Take each line from the entries that holds "bisphosphate" and copy it out.

= Beginning of Section =

Summary:
General Background Glycogen and starch, megadalton-sized glucose polymers, are the major reservoir of readily available energy and carbon compounds in most living organisms, ranging from archaea, eubacteria and yeasts, up to higher eukaryotes including plants and animals. Only parasites seem to lack enzymes for the metabolism of these compounds [PMID 12175798]. The linkages between the glucose units in glycogen are comprised of approximately 90% α-1,4 linkages, with the remainder being α-1,6 branch glucosyl linkages. The average chain length is about 12 to 14 glucose units. T he structure of starch in higher plants differs from that of glycogen in animals and bacteria in that amylopectin, a major component of starch, has a highly organized structure designated as tandem-cluster structure, in which the structural unit clusters are tandem-linked to form amylopectin molecules. The tandem-cluster structure of amylopectin is considered to be synthesized by concerted reactions catalyzed by three classes of enzymes, i.e. starch synthase, starch branching enzyme and starch debranching enzyme, each of which is composed of multiple isozymes having different contribution to the cluster structure. In contrast, it is generally accepted that glycogen can be synthesized by a single form of glycogen synthase and glycogen branching enzyme in animals and bacteria. Glycogen and starch synthases are classified in two large and distinct famillies: the mammalian and yeast enzymes utilize UDP-α-D-glucose as the glucosyl group donor (see glycogen biosynthesis), while bacterial and plant enzymes prefer ADP-α-D-glucose (see glycogen biosynthesis I (from ADP-D-Glucose) and starch biosynthesis). It has been reported that cyanobacteria synthesize glycogen while red algae produce floridean-starch with structure that is intermediate between starch and glycogen, and that green algae accumulate amylopectin-like polysaccharides. However, some cyanobacteria have distinct α-polyglucans (which were designated as semi-amylopectin), making them a transition point between glycogen and starch biosynthesis [PMID 15695453]. About This Pathway Starch is an α-glucan. Its counter part in animals is glycogen. There are two types of starch: amylose and amylopectin. Amylose contains up to several thousand α-glucosyl units linked almost exclusively in α(1->4) linkage with very few branches of α(1->6) linkage. Amylose accounts for 30% of starch. Amylopectin, on the other hand is a much more branched molecule and contains up to several million glucosyl residues. Amylopectin accounts for 70% of starch. Starch is synthesized in plastids, including chloroplasts in photosynthetic tissues and amyloplasts in non-photosynthetic tissues such as seeds, roots, and tubers. Starch synthesized in chloroplasts of photosynthetic tissues is degraded to hexoses during the dark period. The derived hexoses are exported to the cytosol and used in sucrose synthesis. But the majority of hexoses derived from starch degradation are converted to triose phosphate which is then transported to the cytosol for sucrose synthesis. Sucrose can be readily transported to non-photosynthetic tissues to support plant growth or for starch synthesis in amyloplasts. The starch biosynthesis pathway depicted here includes both chloroplast and amyloplast pathways. The starting point for chloroplast pathway is fructose-6-phosphate, a product of photosynthetic carbon fixation. The starting point for amyloplast pathway is glucose-1-phosphate, a product of sucrose degradation. Studies from potato, pea, and maize indicate that glucose-6-phosphate, in addition to glucose-1-phosphate, can be imported into the amyloplast and can serve as the starting point for starch biosynthesis [PMID 10929100].
D-myo-Inositol 1,3-bisphosphate
KEGG compound C04062
Also called: 1D-myo-Inositol 1,3-bisphosphate; myo-Inositol 1,3-bisphosphate; Inositol 1,3-bisphosphate

[Properties]
- Formula: C6H14O12P2
- Exact mass: 339.9961
- Mol weight: 340.12

[Reactions]
- D-myo-Inositol 1,3-bisphosphate + H2O <=> Inositol 1-phosphate + Orthophosphate (R03330, EC 3.1.3.64)
- 1D-myo-Inositol 1,3,4-trisphosphate + H2O <=> D-myo-Inositol 1,3-bisphosphate + Orthophosphate (R10950, EC 3.1.3.66)

[Pathways]
- Inositol phosphate metabolism (map00562)
- Metabolic pathways (map01100)
- Phosphatidylinositol signaling system (map04070)

[Cross-references]
- CAS: 103597-56-4
- PubChem: 6759
- ChEBI: 18225
- PDB-CCD: ITP[PDBj]
- J-GLOBAL: J447.870C
USP6NL (USP6 N-terminal like)
Signalling relations curated in SPIKE. Organism: Homo sapiens.

- Upstream: ATM regulates (effect not stated) USP6NL by phosphorylation [Matsuoka 2007, PMID 17525332]
- Interacts with: ACTN4 (IP) [PMID 16713569]; GORASP2 (IP) [PMID 16713569]; EPS8 [PMID 8700527]
Reaction: 6-methylthiopurine 5'-monophosphate ribonucleotide:diphosphate phospho-D-ribosyltransferase
KEGG reaction R08238

[Equation]
6-Methylmercaptopurine + 5-Phospho-alpha-D-ribose 1-diphosphate <=> 6-Methylthiopurine 5'-monophosphate ribonucleotide + Diphosphate

[Compounds]
- Diphosphate (C00013, H4P2O7)
- 5-Phospho-alpha-D-ribose 1-diphosphate (C00119, C5H13O14P3)
- 6-Methylmercaptopurine (C16614, C6H6N4S)
- 6-Methylthiopurine 5'-monophosphate ribonucleotide (C16615, C11H15N4O7PS)

[Substrate-product pairs]
- 6-Methylmercaptopurine / 6-Methylthiopurine 5'-monophosphate ribonucleotide (RC00122)

[Pathways]
- Drug metabolism - other enzymes (map00983)

[Enzymes]
- hypoxanthine phosphoribosyltransferase (EC 2.4.2.8)

[Orthologs]
- hypoxanthine phosphoribosyltransferase (hprT, hpt, K00760): human HPRT1; Arabidopsis HGPT; E. coli hpt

= End of Section =

**OUTPUT:**
D-myo-Inositol 1,3-bisphosphate
Also called: 1D-myo-Inositol 1,3-bisphosphate; myo-Inositol 1,3-bisphosphate; Inositol 1,3-bisphosphate
- D-myo-Inositol 1,3-bisphosphate + H2O <=> Inositol 1-phosphate + Orthophosphate (R03330, EC 3.1.3.64)
- 1D-myo-Inositol 1,3,4-trisphosphate + H2O <=> D-myo-Inositol 1,3-bisphosphate + Orthophosphate (R10950, EC 3.1.3.66)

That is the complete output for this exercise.